Essa disputa pelo poder via Constituição é o princípio do que vai desembocar no golpe de Estado de Luis Bonaparte, tornando o governo despótico da burguesia num despotismo único, do velho novo imperador Bonaparte. A Assembléia Constituinte vai “ensinar” Bonaparte a dissolvê-la durante o ano de 1849, com medidas contraditórias, pedindo dissolução entre votações e apelando ao povo para enviar petições à Assembléia, fazendo com que o povo se voltasse contra ela.

Este passa a ser o Terceiro Período, que vai marcar a República constitucional e a Assembléia Legislativa Nacional, em que os embates entre os legisladores, divididos entre legitimistas e orleanistas, que confluíam no Partido da Ordem, contra Bonaparte. Marx vai demonstrar que as aparentes diferenças entre ambos são pequenas numa análise mais profunda a respeito da luta de classes e do conseqüente interesse de cada um.

O que separava as duas facções, portanto, não era nenhuma questão de princípios, eram suas condições materiais de existência, duas diferentes espécies de propriedade, era o velho contraste entre a cidade e o campo, a rivalidade entre o capital e o latifúndio[5]”.

Orleanistas e leigitimistas estão em lados opostos por quererem colocar suas “casas” ao poder, mas seus interesses em jogo acabam sendo próximos num sentido mais geral. Por exemplo, a cada briga com Bonaparte, ambos se advogam como republicanos e não monarquistas. Isso fará Marx sentenciar mais a frente que, apesar de ambos os grupos serem distintos, pertencem a uma classe social mais ampla, a burguesia, até por receberem, naquele momento, apoio dos industriais burgueses, de um lado e até da aristocracia financeira, do outro.
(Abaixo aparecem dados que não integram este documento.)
Mismatch repair - Bacillus wiedmannii
KEGG pathway bwd03430
Organism: Bacillus wiedmannii (Prokaryotes > Bacteria > Bacilli > Bacillus)
Class: Genetic Information Processing > Replication and repair

Genes:
mutS (CT694_20310): DNA mismatch repair protein MutS [K03555]
CT694_18335: mannonate oxidoreductase [K07456]
CT694_24320: endonuclease MutS2 [K07456]
CT694_20305: DNA mismatch repair endonuclease MutL [K03572]
pcrA (CT694_01850): DNA helicase PcrA [K03657; EC 5.6.2.4]
CT694_05715: helicase [K03657; EC 5.6.2.4]
CT694_06660: ATP-dependent helicase [K03657; EC 5.6.2.4]
CT694_14980: DNA helicase UvrD [K03657; EC 5.6.2.4]
CT694_22510: exodeoxyribonuclease VII large subunit [K03601; EC 3.1.11.6]
CT694_22505: exodeoxyribonuclease 7 small subunit [K03602; EC 3.1.11.6]
recJ (CT694_23670): single-stranded-DNA-specific exonuclease RecJ [K07462; EC 3.1.-.-]
CT694_11620: single-stranded DNA-binding protein [K03111]
CT694_29390: single-stranded DNA-binding protein [K03111]
CT694_24595: DNA polymerase III subunit alpha [K02337; EC 2.7.7.7]
polC (CT694_20560): PolC-type DNA polymerase III [K03763; EC 2.7.7.7]
CT694_00010: DNA polymerase III subunit beta [K02338; EC 2.7.7.7]
CT694_14370: DNA polymerase III subunit beta [K02338; EC 2.7.7.7]
dnaN (CT694_35140): DNA polymerase III subunit beta [K02338; EC 2.7.7.7]
CT694_00130: DNA polymerase III subunit gamma/tau [K02343; EC 2.7.7.7]
CT694_23245: DNA polymerase III subunit delta [K02340; EC 2.7.7.7]
CT694_00195: DNA polymerase III subunit delta' [K02341; EC 2.7.7.7]
CT694_19205: 3'-5' exonuclease [K02342; EC 2.7.7.7]
ligA (CT694_01855): DNA ligase (NAD(+)) LigA [K01972; EC 6.5.1.2]
One subsystem of AGORA2 Salmonella bongori BCW 1556, a genome-scale metabolic model of Salmonella bongori BCW 1556, version 2.01: 33 reactions and 19 genes.

- Acetyl-CoA + D-Glucosamine 1-phosphate -> N-Acetyl-D-glucosamine 1-phosphate + Coenzyme A + proton in the cytosol. glucosamine-1-phosphate N-acetyltransferase (EC 2.3.1.157), encoded by AJK17_RS14620 and AJK17_RS14620.
- ATP + Ammonium + Undecaprenyl-diphospho-N-acetylmuramoyl-(N-acetylglucosamine)-L-alanyl-D-glutamyl-L-lysyl-D-alanyl-D-alanine -> ADP + proton + hydrogenphosphate + Undecaprenyl-diphospho-N-acetylmuramoyl-(N-acetylglucosamine)-L-alanyl-D-glutaminyl-L-lysyl-D-alanyl-D-alanine in the cytosol. glutamine synthetase (uaaAgld) (EC 6.3.1.2), encoded by AJK17_RS06690.
- Glycerol 3-phosphate + fa6coa,Iso-C16:0 CoA Isohexadecanoyl-CoA <-> 1-hexadecanoyl-sn-glycerol 3-phosphate + Coenzyme A in the cytosol. Hexadecanoyl(palmitoyl)-glycerol-3-phosphate O-acyltransferase, encoded by AJK17_RS05260 or (AJK17_RS21180 and AJK17_RS01975).
- D-Glucosamine 1-phosphate <-> D-Glucosamine 6-phosphate in the cytosol. phosphoglucosamine mutase (EC 5.4.2.10), encoded by AJK17_RS01290.
- Glycerol 3-phosphate + Stearoyl-CoA (n-C18:0CoA) -> 1-octadecanoyl-sn-glycerol 3-phosphate + Coenzyme A in the cytosol. Stearoyl-glycerol-3-phosphate O-acyltransferase, encoded by AJK17_RS05260 or (AJK17_RS01975 and AJK17_RS21180).
- Glycerol 3-phosphate + Tetradecanoyl-CoA (n-C14:0CoA) <-> 1-tetradecanoyl-sn-glycerol 3-phosphate + Coenzyme A in the cytosol. Tetradecanoyl-CoA(myristoyl)-glycerol-3-phosphate O-acyltransferase, encoded by AJK17_RS05260 or (AJK17_RS21180 and AJK17_RS01975).
- dTDP-4-dehydro-6-deoxy-alpha-D-glucose(2-) + L-glutamate -> 2-Oxoglutarate + dTDP-4-amino-4,6-dideoxy-D-galactose in the cytosol. dTDP-4-amino-4,6-dideoxy-D-glucose transaminase (EC 2.6.1.59), encoded by AJK17_RS10570.
- Acetyl-CoA + dTDP-4-amino-4,6-dideoxy-D-galactose -> Coenzyme A + dTDP-4-acetamido-4,6-dideoxy-D-galactose + proton in the cytosol. dTDP-4-amino-4,6-dideoxy-D-glucose acetyltransferase (EC 2.3.1.210), encoded by AJK17_RS10565.
- dTDP-4-dehydro-6-deoxy-alpha-D-glucose(2-) -> dTDP-4-dehydro-6-deoxy-L-mannose(2-) in the cytosol. DTDP-4-Dehydrorhamnose 3, 5-Epimerase (EC 5.1.3.13), no gene assigned.
- Myristoyllipoteichoic acid (n=24), linked, unsubstituted + 24 UDP-N-acetyl-alpha-D-glucosamine(2-) <-> 24 proton + Myristoyllipoteichoic acid (n=24), linked, N-acetyl-D-glucosamine + 24 UDP in the cytosol. myristoyl-lipoteichoic acid synthesis (n=24), linked, N-acetylglucosamine substituted (EC 2.7.8.-), encoded by AJK17_RS10535.
- Palmitoyllipoteichoic acid (n=24), linked, unsubstituted + 24 UDP-N-acetyl-alpha-D-glucosamine(2-) <-> 24 proton + Palmitoyllipoteichoic acid (n=24), linked, N-acetyl-D-glucosamine + 24 UDP in the cytosol. palmitoyl-lipoteichoic acid synthesis (n=24), linked, N-acetylglucosamine substituted (EC 2.7.8.-), encoded by AJK17_RS10535.
- Stearoyllipoteichoic acid (n=24), linked, unsubstituted + 24 UDP-N-acetyl-alpha-D-glucosamine(2-) <-> 24 proton + Stearoyllipoteichoic acid (n=24), linked, N-acetyl-D-glucosamine + 24 UDP in the cytosol. stearoyl-lipoteichoic acid synthesis (n=24), linked, N-acetylglucosamine substituted (EC 2.7.8.-), encoded by AJK17_RS10535.
- Anteisopentadecanoyllipoteichoic acid (n=24), linked, unsubstituted + 24 UDP-N-acetyl-alpha-D-glucosamine(2-) <-> Anteisopentadecanoyllipoteichoic acid (n=24), linked, N-acetyl-D-glucosamine + 24 proton + 24 UDP in the cytosol. anteisopentadecanoyl-lipoteichoic acid synthesis (n=24), linked, N-acetylglucosamine substituted (EC 2.7.8.-), encoded by AJK17_RS10535.
- Anteisoheptadecanoyllipoteichoic acid (n=24), linked, unsubstituted + 24 UDP-N-acetyl-alpha-D-glucosamine(2-) <-> Anteisoheptadecanoyllipoteichoic acid (n=24), linked, N-acetyl-D-glucosamine + 24 proton + 24 UDP in the cytosol. anteisoheptadecanoyl-lipoteichoic acid synthesis (n=24), linked, N-acetylglucosamine substituted (EC 2.7.8.-), encoded by AJK17_RS10535.
- Isotetradecanoyllipoteichoic acid (n=24), linked, unsubstituted + 24 UDP-N-acetyl-alpha-D-glucosamine(2-) <-> 24 proton + Isotetradecanoyllipoteichoic acid (n=24), linked, N-acetyl-D-glucosamine + 24 UDP in the cytosol. isotetradecanoyl-lipoteichoic acid synthesis (n=24), linked, N-acetylglucosamine substituted (EC 2.7.8.-), encoded by AJK17_RS10535.
- Isopentadecanoyllipoteichoic acid (n=24), linked, unsubstituted + 24 UDP-N-acetyl-alpha-D-glucosamine(2-) <-> 24 proton + Isopentadecanoyllipoteichoic acid (n=24), linked, N-acetyl-D-glucosamine + 24 UDP in the cytosol. isopentadecanoyl-lipoteichoic acid synthesis (n=24), linked, N-acetylglucosamine substituted (EC 2.7.8.-), encoded by AJK17_RS10535.
- Isohexadecanoyllipoteichoic acid (n=24), linked, unsubstituted + 24 UDP-N-acetyl-alpha-D-glucosamine(2-) <-> 24 proton + Isohexadecanoyllipoteichoic acid (n=24), linked, N-acetyl-D-glucosamine + 24 UDP in the cytosol. isohexadecanoyl-lipoteichoic acid synthesis (n=24), linked, N-acetylglucosamine substituted (EC 2.7.8.-), encoded by AJK17_RS10535.
- Isoheptadecanoyllipoteichoic acid (n=24), linked, unsubstituted + 24 UDP-N-acetyl-alpha-D-glucosamine(2-) <-> 24 proton + Isoheptadecanoyllipoteichoic acid (n=24), linked, N-acetyl-D-glucosamine + 24 UDP in the cytosol. isoheptadecanoyl-lipoteichoic acid synthesis (n=24), linked, N-acetylglucosamine substituted (EC 2.7.8.-), encoded by AJK17_RS10535.
- proton + Nicotinamide adenine dinucleotide phosphate - reduced + UDP-N-acetyl-3-O-(1-carboxyvinyl)-D-glucosamine -> Nicotinamide adenine dinucleotide phosphate + UDP-N-acetylmuramate in the cytosol. UDP-N-acetylenolpyruvoylglucosamine reductase (EC 1.1.1.158), encoded by AJK17_RS21745.
- L-alanine + ATP + UDP-N-acetylmuramate -> ADP + proton + hydrogenphosphate + UDP-N-acetylmuramoyl-L-alanine in the cytosol. UDP-N-acetylmuramoyl-L-alanine synthetase (EC 6.3.2.8), encoded by AJK17_RS10860.
- ATP + D-Glutamate + UDP-N-acetylmuramoyl-L-alanine -> ADP + proton + hydrogenphosphate + UDP-N-acetylmuramoyl-L-alanyl-D-glutamate in the cytosol. UDP-N-acetylmuramoyl-L-alanyl-D-glutamate synthetase (EC 6.3.2.9), encoded by AJK17_RS10405.
- meso-2,6-Diaminoheptanedioate + ATP + UDP-N-acetylmuramoyl-L-alanyl-D-glutamate -> ADP + proton + hydrogenphosphate + UDP-N-acetylmuramoyl-L-alanyl-D-gamma-glutamyl-meso-2,6-diaminopimelate in the cytosol. UDP-N-acetylmuramoyl-L-alanyl-D-glutamyl-meso-2,6-diaminopimelate synthetase (EC 6.3.2.13), encoded by AJK17_RS10390.
- D-Alanyl-D-alanine + ATP + UDP-N-acetylmuramoyl-L-alanyl-D-gamma-glutamyl-meso-2,6-diaminopimelate -> ADP + proton + hydrogenphosphate + UDP-N-acetylmuramoyl-L-alanyl-D-glutamyl-meso-2,6-diaminopimeloyl-D-alanyl-D-alanine in the cytosol. UDP-N-acetylmuramoyl-L-alanyl-D-glutamyl-meso-2,6-diaminopimeloyl-D-alanyl-D-alanine synthetase (EC 6.3.2.15), no gene assigned.
- Undecaprenyl phosphate + UDP-N-acetylmuramoyl-L-alanyl-D-glutamyl-meso-2,6-diaminopimeloyl-D-alanyl-D-alanine -> Undecaprenyl-diphospho-N-acetylmuramoyl-L-alanyl-D-glutamyl-meso-2,6-diaminopimeloyl-D-alanyl-D-alanine + UMP in the cytosol. phospho-N-acetylmuramoyl-pentapeptide-transferase (meso-2,6-diaminopimelate) (EC 2.7.8.13), encoded by AJK17_RS10400.
- UDP-N-acetyl-alpha-D-glucosamine(2-) + Undecaprenyl-diphospho-N-acetylmuramoyl-L-alanyl-D-glutamyl-meso-2,6-diaminopimeloyl-D-alanyl-D-alanine -> proton + Undecaprenyl-diphospho-N-acetylmuramoyl-(N-acetylglucosamine)-L-ala-D-glu-meso-2,6-diaminopimeloyl-D-ala-D-ala + UDP in the cytosol. UDP-N-acetylglucosamine-N-acetylmuramyl-(pentapeptide)pyrophosphoryl-undecaprenol N-acetylglucosamine transferase (EC 2.4.1.227), encoded by AJK17_RS10855.
- ATP + Ammonium + Undecaprenyl-diphospho-N-acetylmuramoyl-(N-acetylglucosamine)-L-ala-D-glu-meso-2,6-diaminopimeloyl-D-ala-D-ala -> ADP + proton + hydrogenphosphate + Undecaprenyl-diphospho-N-acetylmuramoyl-(N-acetylglucosamine)-L-alanyl-D-glutaminyl-meso-2,6-diaminopimeloyl-D-alanyl-D-alanine in the cytosol. glutamine synthetase (uaagmda) (EC 6.3.1.2), encoded by AJK17_RS06690.
- Peptidoglycan polymer (n-1 subunits) + proton + Undecaprenyl-diphospho-N-acetylmuramoyl-(N-acetylglucosamine)-L-ala-D-glu-meso-2,6-diaminopimeloyl-D-ala-D-ala -> Peptidoglycan polymer (n subunits) + Carbon dioxide + Undecaprenyl diphosphate in the cytosol. Peptidoglycan subunit synthesis, encoded by AJK17_RS11230 or AJK17_RS18025.
- Water + Undecaprenyl diphosphate -> proton + hydrogenphosphate + Undecaprenyl phosphate in the cytosol. undecaprenyl-diphosphatase (EC 3.6.1.27), encoded by AJK17_RS01985.
- UDP-N-acetyl-alpha-D-glucosamine(2-) + Undecaprenyl phosphate -> UMP + Undecaprenyl diphospho N-acetyl-glucosamine in the cytosol. UDP-N-acetylglucosamine:undecaprenylphosphate N-acetylglucosamine -1-phosphate transferase (EC 2.7.8.33), encoded by AJK17_RS10535.
- UDP-N-acetylmuramoyl-L-alanyl-gamma-D-glutamyl-L-lysyl-D-alanyl-D-alanine + Undecaprenyl phosphate -> Undecaprenyl-diphospho-N-acetylmuramoyl-L-alanyl-gamma-D-glutamyl-L-lysyl-D-alanyl-D-alanine + UMP in the cytosol. phospho-N-acetylmuramoyl-pentapeptide-transferase (gamma-glutamate) (EC 2.7.8.13), encoded by AJK17_RS10400.
- Undecaprenyl-diphospho-N-acetylmuramoyl-L-alanyl-gamma-D-glutamyl-L-lysyl-D-alanyl-D-alanine + UDP-N-acetyl-alpha-D-glucosamine(2-) -> proton + Undecaprenyl-diphospho-N-acetylmuramoyl-(N-acetylglucosamine)-L-alanyl-gamma-D-glutamyl-L-lysyl-D-alanyl-D-alanine + UDP in the cytosol. UDP-N-acetylglucosamine-N-acetylmuramyl-(pentapeptide)pyrophosphoryl-undecaprenol N-acetylglucosamine transferase (EC 2.4.1.227), encoded by AJK17_RS10855.
- ATP + Ammonium + Undecaprenyl-diphospho-N-acetylmuramoyl-(N-acetylglucosamine)-L-alanyl-gamma-D-glutamyl-L-lysyl-D-alanyl-D-alanine -> ADP + proton + hydrogenphosphate + Undecaprenyl-diphospho-N-acetylmuramoyl-(N-acetylglucosamine)-L-alanyl-D-isoglutaminyl-L-lysyl-D-alanyl-D-alanine in the cytosol. glutamine synthetase (uaaGgla) (EC 6.3.1.2), encoded by AJK17_RS06690.
- Farnesyl diphosphate + 8 Isopentenyl diphosphate -> 8 Diphosphate + Undecaprenyl diphosphate in the cytosol. Undecaprenyl diphosphate synthase (EC 2.5.1.31), encoded by AJK17_RS14065.

Genes: AJK17_RS10535, AJK17_RS14620, AJK17_RS06690, AJK17_RS05260, AJK17_RS21180, AJK17_RS01975, AJK17_RS10400, AJK17_RS11230, AJK17_RS18025, AJK17_RS01290, AJK17_RS10565, AJK17_RS10570, AJK17_RS10390, AJK17_RS10855, AJK17_RS10405, AJK17_RS10860, AJK17_RS21745, AJK17_RS01985, AJK17_RS14065

Subsystem: Cell wall biosynthesis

Ainda sobre a burguesia que tomou o poder e depois se viu obrigada a devolvê-lo às mãos de seus detentores originais, ou seja, a monarquia, Marx fala da impossibilidade da burguesia manter seu poder político, sem perder seu poder social, sendo, então, necessária, para manter todas suas conquistas e seu jugo sobre as demais classes, a abdicação de seu espaço no jogo político, sendo levada à nulidade. Enquanto isso, o Partido da Ordem tenta elaborar e votar leis na Assembléia Nacional para fiscalização e execução e Bonaparte tenta ganhar popularidade aumentando o soldo dos suboficiais, emprestando dinheiro ao povo. A burguesia vai aos poucos perdendo espaço dentro do regime parlamentar e do poder.

Voltando ao embate dentro da Assembléia Nacional, Bonaparte se movimentou, primeiro, para dar força aos monarquistas no Partido da Ordem para que estes atuassem contra a Assembléia Constituinte, sendo o Bonaparte apenas mais um ator, escondido, do processo. Posteriormente, ele descartou esses aliados para retomar o controle e derrubar a Assembléia Nacional, que já não fazia mais parte dos planos. “O partido da ordem perdeu assim, para nunca mais reconquistar, uma posição indispensável para a manutenção do regime parlamentar, a alavanca do poder executivo[6]”. Tudo isso após a abolição do sufrágio universal, feito realizado pelo Partido da Ordem que tirou a escolha do presidente das mãos do povo para colocá-la nas mãos da Assembléia, a partir de dispositivos da Constituição, tornando legal sua medida imoral de diminuir o número de votantes e manter o mínimo legal para eleição sem escolha ser feita na Assembléia.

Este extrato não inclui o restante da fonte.